* What to do
Read through the records below and copy each line that uses the word "trachomatis".

* Material provided
- ATP + H+ + sulphate -> 5'-adenylyl sulfate + diphosphate in the cytoplasm. sulfate adenylyltransferase (EC 2.7.7.4), encoded by YJR010W [Fusarium_graminearum@Seq_4733]. PMID 197388.
- 5'-adenylyl sulfate + ATP -> 3'-phospho-5'-adenylyl sulfate + ADP + H+ in the cytoplasm. adenylyl-sulfate kinase (EC 2.7.1.25), encoded by YKL001C [Fusarium_graminearum@Seq_3695]. PMID 1654509.
- ADP + H+ + sulphate -> 5'-adenylyl sulfate + phosphate in the cytoplasm. sulfate adenylyltransferase (ADP) (EC 2.7.7.5, 2.7.7.53), encoded by YDR530C [Fusarium_graminearum@Seq_632]. PMID 2556364.
- CDP + H2O -> CMP + H+ + phosphate in the cytoplasm. nucleoside diphosphatase (EC 3.6.1.5), encoded by YER005W [Fusarium_graminearum@Seq_8730].
- H2O + IDP -> H+ + IMP + phosphate in the cytoplasm. nucleoside diphosphatase (EC 3.6.1.5), encoded by YER005W [Fusarium_graminearum@Seq_8730].
- ATP + CDP -> ADP + CTP in the cytoplasm. nucleoside diphosphate kinase (EC 2.7.4.6), encoded by YKL067W [Fusarium_graminearum@Seq_11493].
- CTP + H2O -> CDP + H+ + phosphate in the cytoplasm. nucleoside triphosphatase (EC 3.6.1.5), encoded by YER005W [Fusarium_graminearum@Seq_8730].
- CDP + TRX1 -> dCDP + H2O + TRX1 disulphide in the cytoplasm. ribonucleotide reductase (EC 1.17.4.1), encoded by YER070W [Fusarium_graminearum@Seq_8619] or YJL026W [Fusarium_graminearum@Seq_7269].
- ATP + dCDP -> ADP + dCTP in the cytoplasm. nucleoside diphosphate kinase (EC 2.7.4.6), encoded by YKL067W [Fusarium_graminearum@Seq_11493].
- ATP + IDP -> ADP + ITP in the cytoplasm. nucleoside diphosphate kinase (EC 2.7.4.6), encoded by YKL067W [Fusarium_graminearum@Seq_11493].
- H2O + ITP -> H+ + IDP + phosphate in the cytoplasm. nucleoside triphosphatase (EC 3.6.1.5), encoded by YER005W [Fusarium_graminearum@Seq_8730] or Fusarium_graminearum@Seq_2932.

Genes: YGL248W, YOR360C, YOR155C, YGR061C, YNL141W, YML022W, YJR105W, YML035C, YJL005W, YDL166C, YDR226W, YER170W, YLR359W, YNL220W, YKL001C, YIR029W, YIR027C, YDR305C, YDR530C, YER005W, YDR454C, YDR408C, YMR217W, YDL239C, YML056C, YMR120C, YKL067W, YAL035W, YLL001W, Fusarium_graminearum@Seq_2932, YGL234W, YKL127W, YAR015W, YOR128C, YMR300C, YKL181W, YBL068W, YOL061W, YDR400W, YLR017W, YOR347C, YER070W, YJL026W, YJR010W, YIR032C, Fusarium_graminearum@Seq_297

Subsystem: Purine metabolism
gamma-resorcylate degradation I in an organism or community that the file does not name
Subsystem of GCA_000024265.1 (dienerlab/2026_strain_course), a genome-scale metabolic model of an organism or community that the file does not name. It holds 3 reactions and 1 gene.

1. 3-oxoadipate:NAD+ oxidoreductase (rxn02141_c0), EC 1.3.1.32
   H+ + NADH + Maleylacetate -> NAD + 3-Oxoadipate  (cytosol)
   Genes: CP001726_1_1834
   KEGG R02988; MetaNetX MNXR107871

2. 3-oxoadipate:NADP+ oxidoreductase (rxn02142_c0), EC 1.3.1.32
   H+ + NADPH + Maleylacetate -> NADP + 3-Oxoadipate  (cytosol)
   Genes: CP001726_1_1834
   KEGG R02989; MetaNetX MNXR107872

3. maleylacetate reductase (rxn16086_c0), EC 1.3.1.32
   H+ + NADH + 5-Methylmaleylacetate -> NAD + 2-Methyl-3-oxoadipate  (cytosol)
   Genes: CP001726_1_1834
AGORA2 Staphylococcus aureus M0006: Pentose and glucuronate interconversions
Organism: Staphylococcus aureus M0006
3 reactions and 3 genes.

1. L-arabinitol:NADP oxidoreductase, EC 1.1.1.21
   L-arabinitol + NADP+ ⇌ L-arabinose + H+ + NADPH  (cytosol)
   Genes: UEU_RS17150 or UEU_RS11535

2. L-ribulose-5-phosphate 3-epimerase, EC 5.1.3.22, 5.-.-.-
   L-Ribulose 5-phosphate ⇌ L-Xylulose 5-phosphate  (cytosol)
   Genes: 1158507.3.1987_38.peg

3. UDPglucoseNAD+ oxidoreductase, EC 1.1.1.22
   H2O + 2 NAD+ + UDPglucose ⇌ 3 H+ + 2 NADH + UDP-D-glucuronate  (cytosol)

Genes: UEU_RS17150, UEU_RS11535, 1158507.3.1987_38.peg
A KEGG organism pathway
Organism: Chlamydia trachomatis L2b/Canada1 (Prokaryotes > Bacteria > Chlamydiota > Chlamydia)

Reactions:
- L-Aspartate => 4-Phospho-L-aspartate. ATP + L-Aspartate <=> ADP + 4-Phospho-L-aspartate (R00480, EC 2.7.2.4). Catalysed by aspartate kinase: L2BCAN1_00377.
- 4-Phospho-L-aspartate => L-Aspartate 4-semialdehyde. L-Aspartate 4-semialdehyde + Orthophosphate + NADP+ <=> 4-Phospho-L-aspartate + NADPH + H+ (R02291, EC 1.2.1.11). Catalysed by aspartate-semialdehyde dehydrogenase: L2BCAN1_00378.
- Links 2-Oxoglutarate + L-Phenylalanine and L-Glutamate + Phenylpyruvate. L-Phenylalanine + 2-Oxoglutarate <=> Phenylpyruvate + L-Glutamate (R00694, EC 2.6.1.1). Catalysed by aspartate aminotransferase: L2BCAN1_00671.
- Links 2-Oxoglutarate + L-Tyrosine and L-Glutamate + 3-(4-Hydroxyphenyl)pyruvate. L-Tyrosine + 2-Oxoglutarate <=> 3-(4-Hydroxyphenyl)pyruvate + L-Glutamate (R00734, EC 2.6.1.1). Catalysed by aspartate aminotransferase: L2BCAN1_00671.
- 2-Oxoglutarate => Succinyl-CoA. 2-Oxoglutarate + CoA + NAD+ <=> Succinyl-CoA + CO2 + NADH + H+ (R08549, EC 1.2.1.105). Catalysed by 2-oxoglutarate dehydrogenase E1 component: L2BCAN1_00056; dihydrolipoyl dehydrogenase: L2BCAN1_00585; 2-oxoglutarate dehydrogenase E2 component (dihydrolipoamide succinyltransferase): L2BCAN1_00057, L2BCAN1_00416.
- 2-Oxoadipate => Glutaryl-CoA. 2-Oxoadipate + CoA + NAD+ <=> Glutaryl-CoA + CO2 + NADH + H+ (R01933, EC 1.2.1.-). Catalysed by dihydrolipoyl dehydrogenase: L2BCAN1_00585; 2-oxoglutarate dehydrogenase E2 component (dihydrolipoamide succinyltransferase): L2BCAN1_00057, L2BCAN1_00416.
- Pyruvate => Acetyl-CoA. Pyruvate + CoA + NAD+ <=> Acetyl-CoA + CO2 + NADH + H+ (R00209, EC 1.2.1.104). Catalysed by pyruvate dehydrogenase E1 component subunit alpha: L2BCAN1_00252; pyruvate dehydrogenase E1 component subunit beta: L2BCAN1_00253; dihydrolipoyl dehydrogenase: L2BCAN1_00585; pyruvate dehydrogenase E2 component (dihydrolipoyllysine-residue acetyltransferase): L2BCAN1_00254.
- 3-Methyl-2-oxobutanoic acid => 2-Methylpropanoyl-CoA. 3-Methyl-2-oxobutanoic acid + CoA + NAD+ <=> 2-Methylpropanoyl-CoA + CO2 + NADH + H+ (R01210, EC 1.2.1.25). Catalysed by dihydrolipoyl dehydrogenase: L2BCAN1_00585; 2-oxoisovalerate dehydrogenase E1 component: L2BCAN1_00353.
- (S)-3-Methyl-2-oxopentanoic acid => (S)-2-Methylbutanoyl-CoA. (S)-3-Methyl-2-oxopentanoic acid + CoA + NAD+ <=> (S)-2-Methylbutanoyl-CoA + CO2 + NADH + H+ (R03171, EC 1.2.1.25). Catalysed by dihydrolipoyl dehydrogenase: L2BCAN1_00585; 2-oxoisovalerate dehydrogenase E1 component: L2BCAN1_00353.
- Oxaloacetate <=> L-Aspartate. L-Aspartate + 2-Oxoglutarate <=> Oxaloacetate + L-Glutamate (R00355, EC 2.6.1.1). Catalysed by aspartate aminotransferase: L2BCAN1_00671.
- 4-Methyl-2-oxopentanoate => 3-Methylbutanoyl-CoA. 4-Methyl-2-oxopentanoate + CoA + NAD+ <=> 3-Methylbutanoyl-CoA + CO2 + NADH + H+ (R01651, EC 1.2.1.25). Catalysed by dihydrolipoyl dehydrogenase: L2BCAN1_00585; 2-oxoisovalerate dehydrogenase E1 component: L2BCAN1_00353.

This pathway is 2-Oxocarboxylic acid metabolism - Chlamydia trachomatis L2b/Canada1.
KEGG pathway ctlc01210
Class: Pathway map

Modules complete in this genome:
- Citrate cycle, second carbon oxidation, 2-oxoglutarate => oxaloacetate (M00011)
- Pyruvate oxidation, pyruvate => acetyl-CoA (M00307)
r838: 2-aminoadipate transaminase | 2-oxoadipate_C6H8O5 + L-glutamate_C5H9NO4 <=> 2-oxoglutarate_C5H6O5 + L-2-aminoadipate_C6H11NO4 | cytosol | - | AO090011000361 | -
r840: Saccharopine dehydrogenase (NAD+, L-lysine forming) | NAD(+)_C21H27N7O14P2 + L-saccharopine_C11H20N2O6 <=> 2-oxoglutarate_C5H6O5 + L-lysine_C6H14N2O2 + NADH_C21H29N7O14P2 | cytosol | - | AO090003000729 | -
r841: Saccharopine dehydrogenase (NAD+, L-lysine forming) | NAD(+)_C21H27N7O14P2 + L-saccharopine_C11H20N2O6 <=> 2-oxoglutarate_C5H6O5 + L-lysine_C6H14N2O2 + NADH_C21H29N7O14P2 | cytosol | - | AO090001000233 | -
r911: Aromatic-amino-acid transaminase | L-glutamate_C5H9NO4 + keto-phenylpyruvate_C9H8O3 <=> 2-oxoglutarate_C5H6O5 + L-phenylalanine_C9H11NO2 | cytosol | - | AO090026000245 | -
r912: Aromatic-amino-acid transaminase | L-glutamate_C5H9NO4 + keto-phenylpyruvate_C9H8O3 <=> 2-oxoglutarate_C5H6O5 + L-phenylalanine_C9H11NO2 | cytosol | - | AO090020000444 | -
r913: Aromatic-amino-acid transaminase | L-glutamate_C5H9NO4 + keto-phenylpyruvate_C9H8O3 <=> 2-oxoglutarate_C5H6O5 + L-phenylalanine_C9H11NO2 | cytosol | - | AO090102000498 | -
r943: Kynurenine aminotransferase | 2-oxoglutarate_C5H6O5 + L-kynurenine_C10H12N2O3 => 4-(2-Aminophenyl)-2,4-dioxobutanoate_C10H9NO4 + L-glutamate_C5H9NO4 | cytosol | - | AO090003001103 | -
r770: Histidinol-phosphate aminotransferase | L-glutamate_C5H9NO4 + 3-(imidazol-4-yl)-2-oxopropyl phosphate_C6H9N2O5P => 2-oxoglutarate_C5H6O5 + L-histidinol phosphate_C6H12N3O4P | cytosol | - | AO090012000450 | -
r989: Alpha-ketoglutarate-dependent taurine dioxygenase | 2-oxoglutarate_C5H6O5 + oxygen + taurine_C2H7NO3S => aminoacetaldehyde_C2H5NO + CO2_CO2 + H2S_H2S + succinate_C4H6O4 | cytosol | - | AO090009000076 | -
r864: O-acetylhomoserine (thiol)-lyase | H2S_H2S + O-acetyl-L-homoserine_C6H11NO4 => acetate_C2H4O2 + L-homocysteine_C4H9NO2S | cytosol | - | AO090102000630 | -
r751: Betaine - homocysteine S-methyltransferase | glycine betaine_C5H11NO2 + L-homocysteine_C4H9NO2S => N,N-dimethylglycine_C4H9NO2 + L-methionine_C5H11NO2S | cytosol | - | - | -
r855: S-adenosylmethionine synthetase | ATP_C10H16N5O13P3 + L-methionine_C5H11NO2S => phosphate_H3O4P + diphosphate_H4O7P2 + S-adenosyl-L-methionine_C15H22N6O5S | cytosol | - | AO090038000357 | -
r183: 1-aminocyclopropane-1-carboxylate synthase | S-adenosyl-L-methionine_C15H22N6O5S => 5'-S-methyl-5'-thioadenosine_C11H15N5O3S + 1-aminocyclopropanecarboxylate_C4H7NO2 | cytosol | - | - | -
r764: HNRNP arginine N-methyltransferase | L-histidine_C6H9N3O2 + S-adenosyl-L-methionine_C15H22N6O5S => N(pi)-methyl-L-histidine_C7H11N3O2 + S-adenosyl-L-homocysteine_C14H20N6O5S | cytosol | - | AO090005000719 and AO090120000326 and AO090001000559 and AO090005000352 | -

* Task response
Organism: Chlamydia trachomatis L2b/Canada1 (Prokaryotes > Bacteria > Chlamydiota > Chlamydia)
This pathway is 2-Oxocarboxylic acid metabolism - Chlamydia trachomatis L2b/Canada1.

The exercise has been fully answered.